Work order:
Could you write out the lines below exactly, beginning with the first and finishing with the one that contains "Caption: Sorting of"?

Supplied data:
*****
Automatic matches of the figure's words to Homo sapiens gene names (unchecked): CLTA, TG, CLTC, CLTB

Caption: Sorting of acid hydrolases mediated by mannose 6-phosphate receptors. The scheme represents the sorting of acid hydrolases by transmembrane, mannose 6-phosphate receptors (MPR) that cycle between the trans-Golgi network (TGN) and endosomes. Coats containing clathrin, GGA and AP-1 mediate exit of hydrolase-MPR complexes from the TGN, whereas retromer mediates the retrieval of unoccupied MPR from endosomes. Sequestration of MPR into recycling tubules by retromer prevents their delivery to the degradative, multivesicular body (MVB) pathway by the clathrin-ESCRT machinery. A fraction of MPR are transported from the TGN to the plasma membrane, after which they are internalized by coats containing clathrin and AP-2, joining the pool of recycling receptors in endosomes. See text for additional details and references. TEN: tubular endosomal network; H+ represents the acidic pH of the endosome lumen.
Paper: Retromer. Juan S. Bonifacino, et al. Curr Opin Cell Biol. ;20(4):427-436. PMC2833274, Figure 1
Pathway figure: Sorting of acid hydrolases mediated by mannose 6-phosphate receptors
*****
Expected answer:
Automatic matches of the figure's words to Homo sapiens gene names (unchecked): CLTA, TG, CLTC, CLTB

Caption: Sorting of acid hydrolases mediated by mannose 6-phosphate receptors. The scheme represents the sorting of acid hydrolases by transmembrane, mannose 6-phosphate receptors (MPR) that cycle between the trans-Golgi network (TGN) and endosomes. Coats containing clathrin, GGA and AP-1 mediate exit of hydrolase-MPR complexes from the TGN, whereas retromer mediates the retrieval of unoccupied MPR from endosomes. Sequestration of MPR into recycling tubules by retromer prevents their delivery to the degradative, multivesicular body (MVB) pathway by the clathrin-ESCRT machinery. A fraction of MPR are transported from the TGN to the plasma membrane, after which they are internalized by coats containing clathrin and AP-2, joining the pool of recycling receptors in endosomes. See text for additional details and references. TEN: tubular endosomal network; H+ represents the acidic pH of the endosome lumen.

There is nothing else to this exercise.